2.2 Amendment to Section 8.1.2. Effective as of the date hereof, Section 8.1.2 of the Credit Agreement is hereby amended and restated to read as follows:
8.1.2 Default Under Other Debt.
Any (i) Event of Default, or such similar term, as defined in the loan documents governing any Approved AR Loan Facility or (ii) default shall occur under the terms applicable to any Debt of any Loan Party (excluding the Obligations) in an aggregate principal amount (for all such Debt so affected and including undrawn committed or available amounts and amounts owing to all creditors under any combined or syndicated credit arrangement) exceeding $500,000.
2.3 Amendment to Section 8.1.4. Effective as of the date hereof, Section 8.1.4(a) of the Credit Agreement is hereby amended and restated to read as follows:
(a) Any failure by Borrower to comply with or to perform any covenant set forth in Section 7 or Section 10.22(b);
2.4 Amendment to Section 10.22. Effective as of the date hereof, Section 10.22 of the Credit Agreement is hereby amended and restated to read as follows:
10.22 Approved AR Loan Facility.
(a) Agent and Lenders acknowledge that Borrower is seeking a revolving loan facility to be secured by a first lien security interest in Borrowers Inventory and accounts receivable generated by product sales in the normal course of business (such revolving loan facility, together with any replacement revolving loan facility as approved by Agent that is subject to an Intercreditor Agreement, collectively an Approved AR Loan Facility). Borrower may enter into any such Approved AR Loan Facliity so long as (i) such facility is in a maximum principal amount of $5,000,000, (ii) such facility is subject to an intercreditor agreement acceptable to Agent, (iii) Agent shall have a second priority Lien and security interest in any accounts receivable and Inventory securing such revolving loan facility, and (iv) the material terms and conditions of such revolving loan facility shall be acceptable to Agent in its commercially reasonable discretion. Agent and Borrower agree to work together in good faith, and at Borrowers sole cost and expense, to negotiate and enter into such amendments to this Agreement and such other Loan Documents as may be necessary to permit such Debt owing under any Approved AR Loan Facility, to release and/or subordinate such Liens as may be necessary to effectuate any such Approved AR Loan Facility, and to enter into such third party documents as may be reasonably requested by Borrower and/or the revolving loan lender under any such Approved AR Loan Facility.

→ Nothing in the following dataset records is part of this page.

Organism: Xenopus tropicalis
Source: Alliance of Genome Resources disease annotations
Evidence codes: IEA electronic annotation

Associated genes (50):
- LOC100490728 (major histocompatibility complex class I-related gene protein-like): implicated via orthology, IEA based on HLA-A (Hsa)
- mhc1-uaa (major histocompatibility complex, class I, UA alpha chain): implicated via orthology, IEA based on HLA-A (Hsa)
- LOC116410508 (uncharacterized LOC116410508): marker via orthology, IEA based on NCR3 (Hsa)
- mhc1-uba16.2 (major histocompatibility complex, class 1, UB alpha chain, subfamily 16 member 2): implicated via orthology, IEA based on HLA-A (Hsa)
- mhc1-uba13.2 (major histocompatibility complex, class 1, UB alpha chain, subfamily 13, member 2): implicated via orthology, IEA based on HLA-A (Hsa)
- LOC100490602 (natural cytotoxicity triggering receptor 3): marker via orthology, IEA based on NCR3 (Hsa)
- LOC116410504 (natural cytotoxicity triggering receptor 3-like): marker via orthology, IEA based on NCR3 (Hsa)
- LOC116410507 (natural cytotoxicity triggering receptor 3-like): marker via orthology, IEA based on NCR3 (Hsa)
- mhc1-uba13.5 (major histocompatibility complex, class 1, UB alpha chain, subfamily 13, member 5): implicated via orthology, IEA based on HLA-A (Hsa)
- mr1l (major histocompatibility complex, class I-related like): implicated via orthology, IEA based on HLA-A (Hsa)
- mhc1-uba13 (major histocompatibility complex, class 1, UB alpha chain, subfamily 13, member 1): implicated via orthology, IEA based on HLA-A (Hsa)
- mhc1-uda (major histocompatibility complex, class 1, UD alpha chain): implicated via orthology, IEA based on HLA-A (Hsa)
- arhgap44 (Rho GTPase activating protein 44): implicated via orthology, IEA based on ARHGAP44 (Hsa)
- tnfrsf1a (TNF receptor superfamily member 1A): marker via orthology, IEA based on TNFRSF1A (Hsa)
- mhc1-uba2.2 (major histocompatibility complex, class 1, UB alpha chain, subfamily 2, member 2): implicated via orthology, IEA based on HLA-A (Hsa)
- mhc1-uba5 (major histocompatibility complex, class 1, UB alpha chain, subfamily 5): implicated via orthology, IEA based on HLA-A (Hsa)
- ercc2 (excision repair cross-complementation group 2): implicated via orthology, IEA based on ERCC2 (Hsa)
- mhc1-uba16.3 (major histocompatibility complex, class 1, UB alpha chain, subfamily 16, member 3): implicated via orthology, IEA based on HLA-A (Hsa)
- clec4ml (C-type lectin domain family 4 member M like): implicated via orthology, IEA based on CD209 (Hsa)
- mhc1-uba7.4 (major histocompatibility complex, class 1, UB alpha chain, subfamily 7, member 4): implicated via orthology, IEA based on HLA-A (Hsa)
- igf2 (insulin like growth factor 2): marker via orthology, IEA based on IGF2 (Hsa)
- LOC105946710 (C-C motif chemokine 4 homolog): implicated via orthology, IEA based on CCL4 (Hsa)
- LOC101734387 (major histocompatibility complex class I-related gene protein-like): implicated via orthology, IEA based on HLA-A (Hsa)
- mhc1-uba16.4 (major histocompatibility complex, class 1, UB alpha chain, subfamily 16, member 4): implicated via orthology, IEA based on HLA-A (Hsa)
- mhc1-uba1.2 (major histocompatibility complex, class 1, UB alpha chain, subfamily 1, member 2): implicated via orthology, IEA based on HLA-A (Hsa)
- LOC116410505 (natural cytotoxicity triggering receptor 3-like): marker via orthology, IEA based on NCR3 (Hsa)
- mhc1-uba13.3 (major histocompatibility complex, class 1, UB alpha chain, subfamily 13, member 3): implicated via orthology, IEA based on HLA-A (Hsa)
- mhc1-uba12 (major histocompatibility complex, class 1, UB alpha chain, subfamily 12): implicated via orthology, IEA based on HLA-A (Hsa)
- MGC147231 (uncharacterized protein MGC147231): marker via orthology, IEA based on NCR3 (Hsa)
- mhc1-uba15 (major histocompatibility complex, class 1, UB alpha chain, subfamily 15): implicated via orthology, IEA based on HLA-A (Hsa)
- xilr1 (Ig-like receptor 1): marker via orthology, IEA based on NCR1 (Hsa) | implicated via orthology, IEA based on KIR3DS1 (Hsa)
- mhc1-uba7.6 (major histocompatibility complex, class 1, UB alpha chain, subfamily 7, member 6): implicated via orthology, IEA based on HLA-A (Hsa)
- azgp1 (provisional) (alpha-2-glycoprotein 1, zinc-binding (provisional)): implicated via orthology, IEA based on HLA-A (Hsa)
- xilr2 (Ig-like receptor 2): implicated via orthology, IEA based on KIR3DS1 (Hsa)
- ncr3 (natural cytotoxicity triggering receptor 3): marker via orthology, IEA based on NCR3 (Hsa)
- LOC101734074 (interferon lambda-3): implicated via orthology, IEA based on IFNL4 (Hsa)
- cd68 (CD68 molecule): marker via orthology, IEA based on CD68 (Hsa)
- tnf (tumor necrosis factor): marker via orthology, IEA based on TNF (Hsa)
- mhc1-uba6 (major histocompatibility complex, class 1, UB alpha chain, subfamily 6, member 1): implicated via orthology, IEA based on HLA-A (Hsa)
- mhc1-uba7.3 (major histocompatibility complex, class 1, UB alpha chain, subfamily 7, member 3): implicated via orthology, IEA based on HLA-A (Hsa)
- mhc1-uba7.2 (major histocompatibility complex, class 1, UB alpha chain, subfamily 7, member 2): implicated via orthology, IEA based on HLA-A (Hsa)
- LOC116410509 (natural cytotoxicity triggering receptor 3-like): marker via orthology, IEA based on NCR3 (Hsa)
- mhc1-uba4 (major histocompatibility complex, class 1, UB alpha chain, subfamily 4): implicated via orthology, IEA based on HLA-A (Hsa)
- mhc1-uba2 (major histocompatibility complex, class 1, UB alpha chain, subfamily 2, member 1): implicated via orthology, IEA based on HLA-A (Hsa)
- ccl4 (C-C motif chemokine ligand 4): implicated via orthology, IEA based on CCL4 (Hsa)
- mhc1-uba14 (major histocompatibility complex, class 1, UB alpha chain, subfamily 14): implicated via orthology, IEA based on HLA-A (Hsa)
- mhc1-uca (major histocompatibility complex, class 1, UC alpha chain): implicated via orthology, IEA based on HLA-A (Hsa)
- mhc1-uba7.5 (major histocompatibility complex, class 1, UB alpha chain, subfamily 7, member 5): implicated via orthology, IEA based on HLA-A (Hsa)
- mhc1-uba13.4 (major histocompatibility complex, class 1, UB alpha chain, subfamily 13, member 4): implicated via orthology, IEA based on HLA-A (Hsa)
- mhc1-uba16 (major histocompatibility complex, class 1, UB alpha chain, subfamily 16, member 1): implicated via orthology, IEA based on HLA-A (Hsa)

Disease: acquired immunodeficiency syndrome
A Human immunodeficiency virus infectious disease that results in reduction in the numbers of CD4-bearing helper T cells below 200 per microliter of blood or 14% of all lymphocytes thereby rendering the subject highly vulnerable to life-threatening infections and cancers, has material basis in Human immunodeficiency virus 1 (Lentivirus humimdef1) or Human immunodeficiency virus 2 (Lentivirus humimdef2), which are transmitted by sexual contact, transmitted by transfer of blood, semen, vaginal fluid, pre-ejaculate, or breast milk, transmitted by congenital method, and transmitted by contaminated needles. Opportunistic infections are common in people with AIDS.
Identifier: DOID:635
Synonyms: acquired immune deficiency; Acquired Immune Deficiency Syndrome; Acquired Immuno Deficiency Syndrome; Acquired Immunodeficiency Syndromes; acquired immuno-deficiency syndromes; acquired immunologic deficiency syndrome
Parent terms: is a human immunodeficiency virus infectious disease; is a Slow Virus Diseases
Hyperlipidemia due to hepatic triacylglycerol lipase deficiency
Homo sapiens, Orphanet rare diseases and associated genes

A rare hyperalphalipoproteinemia characterized by elevated plasma cholesterol and triglyceride (TG) levels with a marked TG enrichment of low- and high-density lipoproteins (HDL), presence of circulating beta-very low density lipoproteins and elevated HDL cholesterol levels, in the presence of a very low, or undetectable, postheparin plasma hepatic lipase activity. Premature atherosclerosis and/or coronary heart disease may be associated.

Identifier: ORPHA:140905
Parent terms: is a Rare hyperlipidemia

Associated genes (1):
- LIPC (lipase C, hepatic type): disease-causing germline mutation(s), PMID:1301939
# regulation of postsynaptic neurotransmitter receptor internalization

Organism: Mus musculus
Source: Gene Ontology annotations
Aspect: biological process
Evidence codes: EXP inferred from experiment; IBA biological aspect of ancestor; IDA direct assay; IEA electronic annotation; IEP expression pattern; IMP mutant phenotype; ISO sequence orthology

Any process that modulates the frequency, rate or extent of endocytosis of neurotransmitter receptor at the postsynapse.

Genes annotated directly (26):
- Iqsec1 (IQ motif and Sec7 domain 1): involved in, IDA (occurs in Schaffer collateral - CA1 synapse) PMID:20547133; IEP (occurs in Schaffer collateral - CA1 synapse) PMID:20547133; IMP (occurs in Schaffer collateral - CA1 synapse) PMID:20547133; IBA; 1 more
- Ppp3r1 (protein phosphatase 3, regulatory subunit B, alpha isoform (calcineurin B, type I)): involved in, IDA (occurs in Schaffer collateral - CA1 synapse) PMID:11733061; IDA (occurs in glutamatergic synapse; occurs in hippocampal formation) PMID:11733061; IMP (occurs in Schaffer collateral - CA1 synapse) PMID:11733061; IMP (occurs in glutamatergic synapse; occurs in hippocampal formation) PMID:11733061
- Vac14 (Vac14 homolog (S. cerevisiae)): involved in, IDA (occurs in hippocampal formation) PMID:22842785; IMP (occurs in hippocampal formation) PMID:22842785
- Rnf220 (ring finger protein 220): involved in, IDA (occurs in glutamatergic synapse; occurs in hippocampal formation) PMID:36179027; IEP (occurs in glutamatergic synapse; occurs in hippocampal formation) PMID:36179027; IMP (occurs in glutamatergic synapse; occurs in hippocampal formation) PMID:36179027
- Cblb (Cbl proto-oncogene b): involved in, IDA (occurs in glutamatergic synapse; occurs in spinal cord) PMID:32606037
- Iqsec3 (IQ motif and Sec7 domain 3): involved in, IBA
- Tspan7 (tetraspanin 7): involved in, IEA
- Ncdn (neurochondrin): involved in, IDA (occurs in glutamatergic synapse; occurs in hippocampal formation) PMID:34907024; IMP (occurs in glutamatergic synapse; occurs in hippocampal formation) PMID:34907024
- Ophn1 (oligophrenin 1): involved in, IEA; ISO
- Synj1 (synaptojanin 1): involved in, IDA (occurs in glutamatergic synapse; occurs in hippocampal formation) PMID:18987319; IMP (occurs in glutamatergic synapse; occurs in hippocampal formation) PMID:18987319
- Hip1 (huntingtin interacting protein 1): involved in, IDA (occurs in glutamatergic synapse; occurs in hippocampal formation) PMID:12839988; IMP (occurs in glutamatergic synapse; occurs in hippocampal formation) PMID:12839988
- Rnf216 (ring finger protein 216): involved in, IBA; ISO
- Itgb3 (integrin beta 3): involved in, IEA; ISO
- Efnb2 (ephrin B2): involved in, IDA (occurs in glutamatergic synapse; occurs in hippocampal formation) PMID:19160501; IEP (occurs in glutamatergic synapse; occurs in hippocampal formation) PMID:19160501; IMP (occurs in glutamatergic synapse; occurs in hippocampal formation) PMID:19160501
- Rabep1 (rabaptin, RAB GTPase binding effector protein 1): involved in, IDA (occurs in glutamatergic synapse; occurs in hippocampal formation) PMID:34564930; IMP (occurs in glutamatergic synapse; occurs in hippocampal formation) PMID:34564930
- Lrp1 (low density lipoprotein receptor-related protein 1): involved in, EXP (occurs in glutamatergic synapse; occurs in cerebral cortex) PMID:23760271; IDA (occurs in glutamatergic synapse; occurs in cerebral cortex) PMID:23760271; IMP (occurs in glutamatergic synapse; occurs in cerebral cortex) PMID:23760271
- Nedd4l (neural precursor cell expressed, developmentally down-regulated gene 4-like): involved in, IDA (occurs in glutamatergic synapse; occurs in cerebral cortex) PMID:28212375; IEP (occurs in glutamatergic synapse; occurs in cerebral cortex) PMID:28212375; IMP (occurs in glutamatergic synapse; occurs in cerebral cortex) PMID:28212375
- Pip5k1c (phosphatidylinositol-4-phosphate 5-kinase, type 1 gamma): involved in, IDA (occurs in glutamatergic synapse; occurs in hippocampal formation) PMID:22243752; IEP (occurs in glutamatergic synapse; occurs in hippocampal formation) PMID:22243752; IMP (occurs in glutamatergic synapse; occurs in hippocampal formation) PMID:22243752
- Iqsec2 (IQ motif and Sec7 domain 2): involved in, IBA
- Susd4 (sushi domain containing 4): involved in, IDA (occurs in cerebellum) PMID:33661101; IMP (occurs in cerebellum) PMID:33661101
- Gsg1l (GSG1-like): involved in, IDA (occurs in Schaffer collateral - CA1 synapse) PMID:26932439; IDA (occurs in glutamatergic synapse; occurs in hippocampal formation) PMID:26932439; IMP (occurs in Schaffer collateral - CA1 synapse) PMID:26932439; IMP (occurs in glutamatergic synapse; occurs in hippocampal formation) PMID:26932439
- Atad1 (ATPase family, AAA domain containing 1): involved in, IDA (occurs in glutamatergic synapse; occurs in hippocampal formation) PMID:21496646; IMP (occurs in glutamatergic synapse; occurs in hippocampal formation) PMID:21496646
- Tamalin (trafficking regulator and scaffold protein tamalin): involved in, IDA (occurs in glutamatergic synapse; occurs in hippocampal formation) PMID:32376687; IMP (occurs in glutamatergic synapse; occurs in hippocampal formation) PMID:32376687; IBA
- Drd4 (dopamine receptor D4): involved in, EXP (occurs in glutamatergic synapse; occurs in hippocampal formation) PMID:18832154; IDA (occurs in glutamatergic synapse; occurs in hippocampal formation) PMID:18832154; IMP (occurs in glutamatergic synapse; occurs in hippocampal formation) PMID:18832154
- Numb (NUMB endocytic adaptor protein): involved in, IDA (occurs in glutamatergic synapse; occurs in cerebellum) PMID:26621723; IEP (occurs in glutamatergic synapse; occurs in cerebellum) PMID:26621723; IMP (occurs in glutamatergic synapse; occurs in cerebellum) PMID:26621723
- Arc (activity regulated cytoskeletal-associated protein): involved in, IDA (occurs in glutamatergic synapse; occurs in hippocampal formation) PMID:17088211; IMP (occurs in glutamatergic synapse; occurs in hippocampal formation) PMID:17088211

Genes annotated directly: involved in, ISO (14):
- Akap5 (A kinase anchor protein 5)
- Drd3 (dopamine receptor D3)
- Hap1 (huntingtin-associated protein 1)
- Hpca (hippocalcin)
- Mib2 (mindbomb E3 ubiquitin protein ligase 2)
- Nedd4 (neural precursor cell expressed, developmentally down-regulated 4)
- Nrg1 (neuregulin 1)
- Pacsin1 (protein kinase C and casein kinase substrate in neurons 1)
- Pick1 (protein interacting with C kinase 1)
- Rnf34 (ring finger protein 34)
- Scrib (scribbled planar cell polarity)
- Sirt2 (sirtuin 2)
- Syne1 (spectrin repeat containing, nuclear envelope 1)
- Syt17 (synaptotagmin XVII)

Genes annotated directly: involved in, ISO; IEA (4):
Lpar1 Mdm2 Rala Usp46

Identifier: GO:0099149
Synonyms: regulation of postsynaptic neurotransmitter receptor endocytosis
Parent terms: is a regulation of receptor internalization; is a regulation of biological quality
Regulates: regulates postsynaptic neurotransmitter receptor internalization
Disease: familial primary hypomagnesemia
Species: Homo sapiens
Database: GenCC gene-disease validity submissions
Identifier: MONDO:0018100

Genes (1):
- TRPM7 (transient receptor potential cation channel subfamily M member 7): strong (autosomal dominant, PanelApp Australia) PMID:29874177 PMID:31423533
Organism: Canis lupus familiaris
Source: Gene Ontology annotations
Aspect: molecular function
Evidence codes: IEA electronic annotation

Genes annotated directly (2):
- HTATSF1 (HIV-1 Tat specific factor 1): enables, IEA
- CHD1L (chromodomain helicase DNA binding protein 1 like): enables, IEA

GO term: poly-ADP-D-ribose modification-dependent protein binding
Binding to a protein upon poly-ADP-ribosylation of the target protein.
Identifier: GO:0160004
Parent terms: is a ADP-D-ribose modification-dependent protein binding
Disease: mitral valve insufficiency
Species: Danio rerio
Database: Alliance of Genome Resources disease annotations
Description: Backflow of blood from the LEFT VENTRICLE into the LEFT ATRIUM due to imperfect closure of the MITRAL VALVE. This can lead to mitral valve regurgitation.
Identifier: DOID:11502
Synonyms: congenital insufficiency of mitral valve; congenital mitral insufficiency; congenital mitral malformation; congenital mitral regurgitation; mitral incompetence; mitral insufficiency
Parent terms: is a mitral valve disease
Evidence codes: IEA electronic annotation

Associated genes (1):
- map3k7 (mitogen-activated protein kinase kinase kinase 7): implicated via orthology, IEA based on MAP3K7 (Hsa)
RFX8 (regulatory factor X8)
Homo sapiens, ChEA3 tissue library, cervix

Content: genes co-expressed with the factor in samples of this tissue

Co-expressed genes (300):
ANGPTL2, PDGFRA, PCDHB3, FAM162B, PCDHA3, WNT2, PRRX1, SLC40A1, CXCL12, GPC6, VAT1L, C1S, CPXM1, FAM20A, DCN, MAP1A, PCDHA7, C1R, MXRA8, RP11-798K23.5, SERPINF1, HOXD12, WT1, LL0XNC01-240C2.1, SPHKAP,
PCDHGB4, TMOD1, MAGEH1, CYBRD1, PCDHGB7, SMPDL3A, POMC, MMP2, COL24A1, CEMIP, PAM, SNX9, ITM2B, CTSO, NIPAL2, PTGDR, HOXD13, MAN1A1, GTF2IP4, SLC2A10, TBC1D3E, COL1A2, HEPH, PGM5P4, RNF144A,
TCEAL2, SERINC1, PLPP4, UBE2D3P3, SPON2, H2BW2, RAB23, PCDHA6, MASP1, KCND2, METTL24, ADAM33, PWWP3B, STON1, PCDHGA11, PCDHB5, ZNF454, ANPEP, CNRIP1, HFM1, RP11-703I16.3, HSPB6, EMILIN1, CD248, TPST1,
CNTNAP3P1, FGF7, PAMR1, SELENOP, RET, LOC100421166, COL14A1, CLDN23, RBMXP4, RND3, WBP1L, NDN, OLFML3, ABCA6, LRRC66, BRINP1, FAM131B, XPNPEP2, PCDHGA12, MAPK10, MTCL3, FMOD, LUM, RP11-578F21.10, CDO1,
PCDHGB2, SFRP1, NLGN1, CTSK, PTGFR, NR0B1, KCNK2, SNAP91, DIRC1, BCL2L10, PROS1, FNDC4, C8orf48, MAGED4, HGF, DCAF12L2, SERPING1, TCEAL7, EFEMP2, CAPN6, SALL1, LRCH2, DOK5, LPAR1, TMEM200A,
PCDHGA4, CLMP, ATP5PBP5, GAS2, MAGED4B, PCDHGA3, MAP6, PCDHGA2, RAB9B, RP11-137N23.1, RSPO1, TIMP2, S1PR1, RP5-981L23.2, MICU3, SOBP, DEPP1, ABCA8, CNTN4, FAP, GNG8, ZEB1, OLFML2B, WIPI1, PURG,
CCDC71L, ZNF502, CCDC178, C14orf132, ISLR, CCNG2, RBM24, KANK2, FBLN1, CORO2B, FAM114A1, TMEM132D, CALD1, C1QTNF5, TMEM204, COL6A3, MIMS2, GPRASP2, PF4V1, TMEM35A, PCDHA8, LTBP1, SCPEP1, GNA14, RASL12,
GSTA4, PLAAT5, PDZRN3, SGCB, CRHR1, SERP2, SGIP1, WWTR1, AEBP1, CDH13, MDK, CCDC184, GPNMB, TMSB15A, MDFIC, LRFN5, DIXDC1, CTHRC1, PBXIP1, SRPX2, CDH11, PCDHB7, PENK, APPL2, ACSS3,
PCDHA2, AKAP19, AC026369.1, TGFB2, XG, CLIP3, ARMCX1, PRXL2A, AMOT, HSD17B14, GSC, LRRN4CL, SYNDIG1, MFGE8, PCDHGB3, THBS2, SLC7A8, TWIST1, PKIG, TMEM150C, COL6A2, TSPYL5, PDPN, BEX4, PTN,
BEND6, USP9YP21, NPR2, PKD2, TMEM252, TCAF1, TMEFF1, TMEM215, RP13-565O16.2, EPS8, TENM4, ZMAT4, ST6GALNAC5, TMX4, LRRN1, HYDIN2, PCDHB4, GTF2A1L, PTGES3P1, NEFM, SCARB2, RXFP1, CLIC4, ZNF521, MAP3K5,
EDA2R, MMP14, ADAMTS7, KIDINS220, DPP4, ADAMTS5, LAYN, MAF, SLC2A12, SLC26A10P, SOX4, AGTR1, GPR88, EBF3, FRZB, DBX2, HOXA13, PRKAR1A, ABCA9, PDGFD, PCDH18, SEMA3C, CTD-3018O17.5, ZNF606, RHOQ,
ZC2HC1A, CLDN11, MGP, CATSPERT, TPT1, TMEM196, ZDHHC2, STMN2, NFATC4, COL6A1, HPSE2, THY1, EVC2, PLPP1, ADD3, PALLD, RNF11, NAP1L3, PNMA8B, EMILIN2, KIF3C, C19orf18, ASTN1, MFAP4, LRRC17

(b) Notwithstanding anything set forth in the loan documents governing any such Approved AR Loan Facility, Borrower shall not incur more than $3,000,000 in principal indebtedness under the Approved AR Loan Facility without the prior written consent of Agent, in its sole discretion, unless and until (i) Borrower shall have (A) achieved Aggregate Revenue of at least $12,000,000 during the Fiscal Quarter ending September 30, 2019 and (B) issued additional Equity Interests or Subordinated Debt resulting in net cash proceeds to Borrower of not less than $5,000,000, or, alternatively, (ii) Borrower shall have (A) achieved Aggregate Revenue of at least $14,000,000 during the Fiscal Quarter ending December 31, 2019 and (B) issued additional Equity Interests or Subordinated Debt resulting in net cash proceeds to Borrower of not less than $5,000,000.